Given records below:
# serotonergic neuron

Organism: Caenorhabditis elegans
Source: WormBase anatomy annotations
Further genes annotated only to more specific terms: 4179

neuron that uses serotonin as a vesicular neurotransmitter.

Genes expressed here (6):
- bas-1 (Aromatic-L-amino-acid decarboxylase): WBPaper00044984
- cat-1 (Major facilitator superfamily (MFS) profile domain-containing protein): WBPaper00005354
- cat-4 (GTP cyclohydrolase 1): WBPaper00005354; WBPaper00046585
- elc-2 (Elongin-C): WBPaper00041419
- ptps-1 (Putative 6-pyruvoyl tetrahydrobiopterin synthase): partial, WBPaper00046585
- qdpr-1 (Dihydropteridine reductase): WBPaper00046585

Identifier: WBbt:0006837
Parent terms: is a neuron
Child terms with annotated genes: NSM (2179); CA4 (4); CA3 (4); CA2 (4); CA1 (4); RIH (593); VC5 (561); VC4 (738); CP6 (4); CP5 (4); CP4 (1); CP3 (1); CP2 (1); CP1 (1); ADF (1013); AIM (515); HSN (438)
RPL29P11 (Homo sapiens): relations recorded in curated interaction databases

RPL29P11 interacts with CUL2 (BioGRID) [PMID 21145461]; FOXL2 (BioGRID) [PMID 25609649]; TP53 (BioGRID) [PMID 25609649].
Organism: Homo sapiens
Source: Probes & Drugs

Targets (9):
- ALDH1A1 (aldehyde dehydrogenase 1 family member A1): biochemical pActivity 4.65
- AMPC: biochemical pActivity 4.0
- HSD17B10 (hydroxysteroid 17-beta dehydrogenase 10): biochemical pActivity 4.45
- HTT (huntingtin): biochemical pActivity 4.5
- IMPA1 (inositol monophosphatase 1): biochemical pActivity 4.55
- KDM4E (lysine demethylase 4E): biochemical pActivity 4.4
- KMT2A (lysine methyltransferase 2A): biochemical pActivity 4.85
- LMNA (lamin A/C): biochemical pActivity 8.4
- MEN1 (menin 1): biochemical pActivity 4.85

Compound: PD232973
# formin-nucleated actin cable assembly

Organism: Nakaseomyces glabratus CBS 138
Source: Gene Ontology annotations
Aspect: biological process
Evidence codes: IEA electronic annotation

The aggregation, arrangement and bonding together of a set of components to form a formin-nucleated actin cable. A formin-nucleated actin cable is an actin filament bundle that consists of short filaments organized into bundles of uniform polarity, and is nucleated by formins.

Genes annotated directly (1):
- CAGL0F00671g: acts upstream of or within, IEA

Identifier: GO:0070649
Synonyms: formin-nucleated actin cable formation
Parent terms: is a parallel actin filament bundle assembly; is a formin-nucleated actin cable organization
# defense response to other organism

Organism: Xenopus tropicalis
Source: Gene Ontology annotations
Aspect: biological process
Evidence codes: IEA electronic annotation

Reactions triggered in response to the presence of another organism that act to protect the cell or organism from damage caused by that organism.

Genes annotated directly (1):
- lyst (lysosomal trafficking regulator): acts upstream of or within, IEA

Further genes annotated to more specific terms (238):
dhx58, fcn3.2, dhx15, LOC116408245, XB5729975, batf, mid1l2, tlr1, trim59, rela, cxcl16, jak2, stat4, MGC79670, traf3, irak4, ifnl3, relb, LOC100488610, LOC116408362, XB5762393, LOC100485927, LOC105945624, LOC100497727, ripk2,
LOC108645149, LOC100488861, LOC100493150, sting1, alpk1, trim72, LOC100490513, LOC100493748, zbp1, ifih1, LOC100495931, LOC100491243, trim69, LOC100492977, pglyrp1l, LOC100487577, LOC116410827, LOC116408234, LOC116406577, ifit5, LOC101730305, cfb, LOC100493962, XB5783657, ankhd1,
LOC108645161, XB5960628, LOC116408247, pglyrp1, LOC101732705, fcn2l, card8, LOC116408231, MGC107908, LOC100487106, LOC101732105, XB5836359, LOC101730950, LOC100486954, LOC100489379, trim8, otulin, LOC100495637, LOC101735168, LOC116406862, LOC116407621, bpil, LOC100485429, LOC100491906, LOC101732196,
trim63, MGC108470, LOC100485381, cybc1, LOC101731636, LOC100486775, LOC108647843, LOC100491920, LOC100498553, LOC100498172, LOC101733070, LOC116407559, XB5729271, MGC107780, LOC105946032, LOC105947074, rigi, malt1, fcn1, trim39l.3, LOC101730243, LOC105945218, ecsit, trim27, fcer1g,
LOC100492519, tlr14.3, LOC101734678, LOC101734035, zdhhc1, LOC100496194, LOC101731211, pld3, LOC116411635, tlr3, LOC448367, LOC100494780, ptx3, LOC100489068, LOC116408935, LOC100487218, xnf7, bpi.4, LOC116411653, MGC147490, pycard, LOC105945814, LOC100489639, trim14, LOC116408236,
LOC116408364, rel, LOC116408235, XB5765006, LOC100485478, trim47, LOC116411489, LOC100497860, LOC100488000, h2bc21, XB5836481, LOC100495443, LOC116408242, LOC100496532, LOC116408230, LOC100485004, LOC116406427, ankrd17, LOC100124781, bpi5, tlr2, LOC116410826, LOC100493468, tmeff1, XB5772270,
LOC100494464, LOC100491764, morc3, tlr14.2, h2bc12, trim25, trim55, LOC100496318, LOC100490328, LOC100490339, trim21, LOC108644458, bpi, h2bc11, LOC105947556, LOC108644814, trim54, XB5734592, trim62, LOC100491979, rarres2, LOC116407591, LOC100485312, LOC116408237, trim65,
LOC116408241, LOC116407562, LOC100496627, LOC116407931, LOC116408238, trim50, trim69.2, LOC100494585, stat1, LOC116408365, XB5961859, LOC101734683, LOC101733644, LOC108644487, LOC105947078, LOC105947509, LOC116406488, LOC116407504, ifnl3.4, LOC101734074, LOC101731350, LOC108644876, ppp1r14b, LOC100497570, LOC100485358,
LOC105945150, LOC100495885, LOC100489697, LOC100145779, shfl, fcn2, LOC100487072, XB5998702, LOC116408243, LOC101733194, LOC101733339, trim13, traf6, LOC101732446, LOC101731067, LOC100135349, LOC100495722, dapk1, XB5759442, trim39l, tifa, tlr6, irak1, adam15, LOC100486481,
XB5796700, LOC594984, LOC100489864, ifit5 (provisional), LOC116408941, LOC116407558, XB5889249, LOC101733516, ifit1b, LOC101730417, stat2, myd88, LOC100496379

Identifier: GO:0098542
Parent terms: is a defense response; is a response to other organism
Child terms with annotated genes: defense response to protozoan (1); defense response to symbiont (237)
End of Given records.
Problem statement:
Answer with one number only: how many lines in the data contain the word "formin"?

Task response:
4